▸ What the task requires
Below are lines of data; restate word for word those running from the line containing "Organism: Stegodyphus dumicola" to the line containing "1) Propanoyl-CoA =>", inclusive, and no others.

[Available data Boundary: Start]

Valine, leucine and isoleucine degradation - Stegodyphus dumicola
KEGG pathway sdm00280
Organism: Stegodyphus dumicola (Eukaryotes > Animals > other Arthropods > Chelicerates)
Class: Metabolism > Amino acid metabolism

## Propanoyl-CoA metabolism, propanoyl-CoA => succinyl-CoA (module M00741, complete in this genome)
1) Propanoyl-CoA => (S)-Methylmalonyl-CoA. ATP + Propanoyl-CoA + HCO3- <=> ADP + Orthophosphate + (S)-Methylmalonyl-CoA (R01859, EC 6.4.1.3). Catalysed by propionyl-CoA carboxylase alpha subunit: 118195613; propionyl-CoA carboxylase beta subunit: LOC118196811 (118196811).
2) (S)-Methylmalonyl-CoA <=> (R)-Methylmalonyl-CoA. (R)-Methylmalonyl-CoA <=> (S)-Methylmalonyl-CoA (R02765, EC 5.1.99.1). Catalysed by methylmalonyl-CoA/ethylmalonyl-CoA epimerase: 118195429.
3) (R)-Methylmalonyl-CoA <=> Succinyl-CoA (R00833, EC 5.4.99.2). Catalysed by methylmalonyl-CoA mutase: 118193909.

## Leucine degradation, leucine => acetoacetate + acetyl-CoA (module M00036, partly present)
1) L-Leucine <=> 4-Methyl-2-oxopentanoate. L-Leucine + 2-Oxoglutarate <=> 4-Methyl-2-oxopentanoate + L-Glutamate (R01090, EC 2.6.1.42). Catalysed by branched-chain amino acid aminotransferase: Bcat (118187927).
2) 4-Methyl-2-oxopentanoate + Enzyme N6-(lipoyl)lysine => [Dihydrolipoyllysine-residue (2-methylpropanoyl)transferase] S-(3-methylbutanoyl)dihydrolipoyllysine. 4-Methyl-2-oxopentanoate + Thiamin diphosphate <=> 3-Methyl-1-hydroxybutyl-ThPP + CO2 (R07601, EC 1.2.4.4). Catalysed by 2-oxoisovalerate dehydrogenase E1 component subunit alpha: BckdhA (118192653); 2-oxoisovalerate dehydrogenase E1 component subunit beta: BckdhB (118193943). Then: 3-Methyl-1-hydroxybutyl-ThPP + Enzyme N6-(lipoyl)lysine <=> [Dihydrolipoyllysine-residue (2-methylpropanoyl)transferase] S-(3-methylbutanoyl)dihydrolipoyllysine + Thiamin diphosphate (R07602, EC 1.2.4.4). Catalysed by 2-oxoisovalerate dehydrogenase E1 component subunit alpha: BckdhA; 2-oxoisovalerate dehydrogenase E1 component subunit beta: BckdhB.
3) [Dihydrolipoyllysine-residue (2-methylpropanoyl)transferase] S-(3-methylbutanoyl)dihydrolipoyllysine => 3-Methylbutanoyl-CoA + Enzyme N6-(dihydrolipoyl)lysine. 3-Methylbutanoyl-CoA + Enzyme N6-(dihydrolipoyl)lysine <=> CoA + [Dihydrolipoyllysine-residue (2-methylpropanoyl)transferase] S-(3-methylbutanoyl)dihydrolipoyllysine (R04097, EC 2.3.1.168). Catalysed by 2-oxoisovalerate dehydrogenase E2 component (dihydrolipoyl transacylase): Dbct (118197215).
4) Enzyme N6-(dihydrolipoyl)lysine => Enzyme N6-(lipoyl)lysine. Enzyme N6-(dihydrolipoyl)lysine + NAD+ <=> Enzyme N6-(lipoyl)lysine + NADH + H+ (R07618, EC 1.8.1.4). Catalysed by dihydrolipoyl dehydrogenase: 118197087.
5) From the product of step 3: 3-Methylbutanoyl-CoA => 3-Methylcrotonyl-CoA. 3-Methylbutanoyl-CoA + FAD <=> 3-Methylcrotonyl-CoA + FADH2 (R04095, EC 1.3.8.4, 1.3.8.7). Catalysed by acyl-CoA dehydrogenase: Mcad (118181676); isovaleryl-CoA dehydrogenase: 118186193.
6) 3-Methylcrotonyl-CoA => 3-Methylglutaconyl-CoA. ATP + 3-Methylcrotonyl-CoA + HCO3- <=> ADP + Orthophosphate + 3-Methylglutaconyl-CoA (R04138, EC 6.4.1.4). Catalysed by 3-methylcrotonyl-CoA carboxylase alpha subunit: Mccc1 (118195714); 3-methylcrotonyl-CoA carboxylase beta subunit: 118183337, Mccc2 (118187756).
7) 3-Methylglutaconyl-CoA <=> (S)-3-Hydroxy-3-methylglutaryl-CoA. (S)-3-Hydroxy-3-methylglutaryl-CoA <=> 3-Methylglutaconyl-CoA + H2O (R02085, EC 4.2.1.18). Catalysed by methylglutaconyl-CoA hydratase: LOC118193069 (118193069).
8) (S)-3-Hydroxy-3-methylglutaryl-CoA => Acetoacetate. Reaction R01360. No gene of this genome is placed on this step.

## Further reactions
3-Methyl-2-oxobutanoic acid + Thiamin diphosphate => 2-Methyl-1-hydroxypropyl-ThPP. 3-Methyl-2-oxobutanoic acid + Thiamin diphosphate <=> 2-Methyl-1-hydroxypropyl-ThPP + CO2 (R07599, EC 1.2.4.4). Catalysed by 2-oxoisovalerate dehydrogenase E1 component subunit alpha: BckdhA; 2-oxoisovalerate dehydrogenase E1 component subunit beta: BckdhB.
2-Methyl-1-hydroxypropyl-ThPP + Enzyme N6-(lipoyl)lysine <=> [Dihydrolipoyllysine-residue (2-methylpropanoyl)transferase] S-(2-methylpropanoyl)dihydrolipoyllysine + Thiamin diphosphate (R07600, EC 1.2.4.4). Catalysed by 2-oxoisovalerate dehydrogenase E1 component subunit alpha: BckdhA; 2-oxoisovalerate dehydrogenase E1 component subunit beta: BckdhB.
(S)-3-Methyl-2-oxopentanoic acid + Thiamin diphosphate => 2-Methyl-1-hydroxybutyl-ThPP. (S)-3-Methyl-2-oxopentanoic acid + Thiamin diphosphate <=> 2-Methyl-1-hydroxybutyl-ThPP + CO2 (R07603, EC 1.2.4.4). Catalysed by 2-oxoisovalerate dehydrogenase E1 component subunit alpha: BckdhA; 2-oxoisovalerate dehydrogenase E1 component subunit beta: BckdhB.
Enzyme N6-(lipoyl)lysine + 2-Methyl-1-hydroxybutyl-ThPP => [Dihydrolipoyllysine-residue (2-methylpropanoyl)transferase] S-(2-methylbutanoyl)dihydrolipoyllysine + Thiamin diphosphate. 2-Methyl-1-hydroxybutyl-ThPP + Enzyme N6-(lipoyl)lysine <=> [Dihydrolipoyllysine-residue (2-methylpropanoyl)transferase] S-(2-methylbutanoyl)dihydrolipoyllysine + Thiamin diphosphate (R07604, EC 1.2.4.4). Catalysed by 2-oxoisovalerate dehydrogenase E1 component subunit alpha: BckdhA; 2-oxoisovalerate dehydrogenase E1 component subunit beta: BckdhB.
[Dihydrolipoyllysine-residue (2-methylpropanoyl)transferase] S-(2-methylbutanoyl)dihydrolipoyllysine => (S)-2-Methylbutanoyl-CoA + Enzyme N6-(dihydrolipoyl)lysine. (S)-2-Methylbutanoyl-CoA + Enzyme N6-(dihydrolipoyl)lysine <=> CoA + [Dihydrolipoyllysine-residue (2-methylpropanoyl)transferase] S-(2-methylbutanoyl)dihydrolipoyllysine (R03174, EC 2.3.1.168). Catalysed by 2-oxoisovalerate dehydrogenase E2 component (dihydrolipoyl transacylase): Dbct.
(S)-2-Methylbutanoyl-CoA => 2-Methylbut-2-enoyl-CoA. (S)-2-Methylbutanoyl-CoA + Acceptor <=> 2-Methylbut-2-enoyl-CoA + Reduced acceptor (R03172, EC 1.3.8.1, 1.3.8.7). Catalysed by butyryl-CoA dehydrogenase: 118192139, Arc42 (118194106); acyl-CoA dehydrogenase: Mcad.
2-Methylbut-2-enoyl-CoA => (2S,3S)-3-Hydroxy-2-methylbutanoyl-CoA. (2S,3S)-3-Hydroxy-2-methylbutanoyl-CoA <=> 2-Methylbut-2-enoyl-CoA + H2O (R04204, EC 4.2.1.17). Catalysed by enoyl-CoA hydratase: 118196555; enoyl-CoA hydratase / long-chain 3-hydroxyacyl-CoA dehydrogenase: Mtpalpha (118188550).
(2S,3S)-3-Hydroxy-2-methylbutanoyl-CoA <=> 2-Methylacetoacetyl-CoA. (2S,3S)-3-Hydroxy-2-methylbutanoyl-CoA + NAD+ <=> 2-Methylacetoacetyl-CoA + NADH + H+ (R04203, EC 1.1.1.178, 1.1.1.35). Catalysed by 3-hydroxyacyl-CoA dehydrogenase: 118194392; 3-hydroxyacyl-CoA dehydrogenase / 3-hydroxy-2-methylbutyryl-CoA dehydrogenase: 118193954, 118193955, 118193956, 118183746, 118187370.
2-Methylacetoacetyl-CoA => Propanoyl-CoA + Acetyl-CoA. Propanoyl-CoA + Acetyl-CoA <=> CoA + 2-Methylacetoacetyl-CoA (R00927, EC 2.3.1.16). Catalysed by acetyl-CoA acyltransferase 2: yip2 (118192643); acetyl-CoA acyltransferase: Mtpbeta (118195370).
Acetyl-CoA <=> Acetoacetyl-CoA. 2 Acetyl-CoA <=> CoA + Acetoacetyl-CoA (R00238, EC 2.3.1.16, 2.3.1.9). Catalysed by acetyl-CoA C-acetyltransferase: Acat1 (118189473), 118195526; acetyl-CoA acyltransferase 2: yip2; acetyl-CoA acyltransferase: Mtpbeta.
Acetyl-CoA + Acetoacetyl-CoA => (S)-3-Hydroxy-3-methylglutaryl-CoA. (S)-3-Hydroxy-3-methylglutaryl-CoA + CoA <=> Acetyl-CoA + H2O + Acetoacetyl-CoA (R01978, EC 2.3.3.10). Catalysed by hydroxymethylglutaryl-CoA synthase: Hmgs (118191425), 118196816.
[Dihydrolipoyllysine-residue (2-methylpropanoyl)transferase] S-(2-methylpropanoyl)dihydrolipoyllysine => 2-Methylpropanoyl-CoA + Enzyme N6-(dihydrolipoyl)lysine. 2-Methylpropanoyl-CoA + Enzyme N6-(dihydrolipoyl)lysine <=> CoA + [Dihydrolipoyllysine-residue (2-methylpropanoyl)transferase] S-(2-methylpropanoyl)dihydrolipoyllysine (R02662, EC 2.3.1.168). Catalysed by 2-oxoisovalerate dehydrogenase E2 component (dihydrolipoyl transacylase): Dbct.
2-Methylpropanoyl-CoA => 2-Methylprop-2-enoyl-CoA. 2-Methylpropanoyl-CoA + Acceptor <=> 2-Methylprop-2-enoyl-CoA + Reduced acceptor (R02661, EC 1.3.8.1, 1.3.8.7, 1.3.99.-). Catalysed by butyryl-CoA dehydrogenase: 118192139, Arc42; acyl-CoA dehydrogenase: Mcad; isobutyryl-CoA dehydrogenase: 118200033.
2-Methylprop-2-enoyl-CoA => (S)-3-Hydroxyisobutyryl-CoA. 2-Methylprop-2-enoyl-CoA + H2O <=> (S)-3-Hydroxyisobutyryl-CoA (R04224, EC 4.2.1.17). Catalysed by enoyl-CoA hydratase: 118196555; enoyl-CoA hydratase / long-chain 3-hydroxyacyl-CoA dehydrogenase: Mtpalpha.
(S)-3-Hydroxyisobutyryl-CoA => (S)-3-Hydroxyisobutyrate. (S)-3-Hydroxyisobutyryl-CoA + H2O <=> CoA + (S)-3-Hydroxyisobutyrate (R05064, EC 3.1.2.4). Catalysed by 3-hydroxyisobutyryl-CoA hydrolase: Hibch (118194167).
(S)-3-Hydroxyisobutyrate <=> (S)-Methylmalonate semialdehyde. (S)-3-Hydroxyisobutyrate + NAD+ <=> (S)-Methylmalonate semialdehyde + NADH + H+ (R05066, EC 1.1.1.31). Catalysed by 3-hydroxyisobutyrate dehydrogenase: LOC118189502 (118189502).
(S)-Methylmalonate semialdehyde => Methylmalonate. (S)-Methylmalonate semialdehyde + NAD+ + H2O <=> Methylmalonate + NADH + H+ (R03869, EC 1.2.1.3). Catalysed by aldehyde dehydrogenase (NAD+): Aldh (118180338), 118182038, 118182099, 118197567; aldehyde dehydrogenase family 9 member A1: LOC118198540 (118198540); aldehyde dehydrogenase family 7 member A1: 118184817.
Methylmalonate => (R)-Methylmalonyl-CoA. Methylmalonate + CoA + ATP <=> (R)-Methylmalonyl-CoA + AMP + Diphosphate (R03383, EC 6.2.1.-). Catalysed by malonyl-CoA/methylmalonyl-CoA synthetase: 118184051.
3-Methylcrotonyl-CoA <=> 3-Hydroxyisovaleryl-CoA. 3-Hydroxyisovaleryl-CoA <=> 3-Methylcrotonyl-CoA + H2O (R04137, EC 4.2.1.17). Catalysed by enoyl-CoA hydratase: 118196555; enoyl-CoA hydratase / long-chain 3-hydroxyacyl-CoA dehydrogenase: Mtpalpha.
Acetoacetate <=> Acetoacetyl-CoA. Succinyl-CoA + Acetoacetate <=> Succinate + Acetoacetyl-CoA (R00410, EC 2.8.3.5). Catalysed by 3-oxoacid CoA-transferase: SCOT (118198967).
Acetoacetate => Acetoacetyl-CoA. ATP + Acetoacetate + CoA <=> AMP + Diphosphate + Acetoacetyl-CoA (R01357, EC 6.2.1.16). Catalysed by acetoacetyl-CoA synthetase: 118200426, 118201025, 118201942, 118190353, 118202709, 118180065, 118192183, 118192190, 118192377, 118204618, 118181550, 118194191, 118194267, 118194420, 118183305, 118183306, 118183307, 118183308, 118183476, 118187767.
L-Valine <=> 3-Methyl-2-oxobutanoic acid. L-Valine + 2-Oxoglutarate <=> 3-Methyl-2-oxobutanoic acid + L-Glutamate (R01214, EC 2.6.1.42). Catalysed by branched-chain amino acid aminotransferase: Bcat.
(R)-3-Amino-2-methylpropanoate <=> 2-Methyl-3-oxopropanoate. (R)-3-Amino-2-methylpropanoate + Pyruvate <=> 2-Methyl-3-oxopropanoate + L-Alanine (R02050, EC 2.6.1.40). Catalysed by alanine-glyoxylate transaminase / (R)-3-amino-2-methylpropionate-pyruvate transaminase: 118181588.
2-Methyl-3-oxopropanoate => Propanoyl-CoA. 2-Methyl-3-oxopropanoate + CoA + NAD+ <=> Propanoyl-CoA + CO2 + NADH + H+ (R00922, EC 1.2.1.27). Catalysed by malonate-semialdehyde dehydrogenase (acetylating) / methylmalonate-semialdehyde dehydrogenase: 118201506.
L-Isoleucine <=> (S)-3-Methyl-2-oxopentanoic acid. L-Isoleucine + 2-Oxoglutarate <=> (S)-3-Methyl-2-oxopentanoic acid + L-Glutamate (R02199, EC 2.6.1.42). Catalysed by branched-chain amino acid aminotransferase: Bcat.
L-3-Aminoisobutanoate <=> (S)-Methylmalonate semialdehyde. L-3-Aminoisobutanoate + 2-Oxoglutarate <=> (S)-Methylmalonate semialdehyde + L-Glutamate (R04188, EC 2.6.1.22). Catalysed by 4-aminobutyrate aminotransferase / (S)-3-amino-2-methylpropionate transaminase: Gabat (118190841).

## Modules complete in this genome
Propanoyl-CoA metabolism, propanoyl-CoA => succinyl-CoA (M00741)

[Available data Boundary: End]

▸ The completed task
Organism: Stegodyphus dumicola (Eukaryotes > Animals > other Arthropods > Chelicerates)
Class: Metabolism > Amino acid metabolism

## Propanoyl-CoA metabolism, propanoyl-CoA => succinyl-CoA (module M00741, complete in this genome)
1) Propanoyl-CoA => (S)-Methylmalonyl-CoA. ATP + Propanoyl-CoA + HCO3- <=> ADP + Orthophosphate + (S)-Methylmalonyl-CoA (R01859, EC 6.4.1.3). Catalysed by propionyl-CoA carboxylase alpha subunit: 118195613; propionyl-CoA carboxylase beta subunit: LOC118196811 (118196811).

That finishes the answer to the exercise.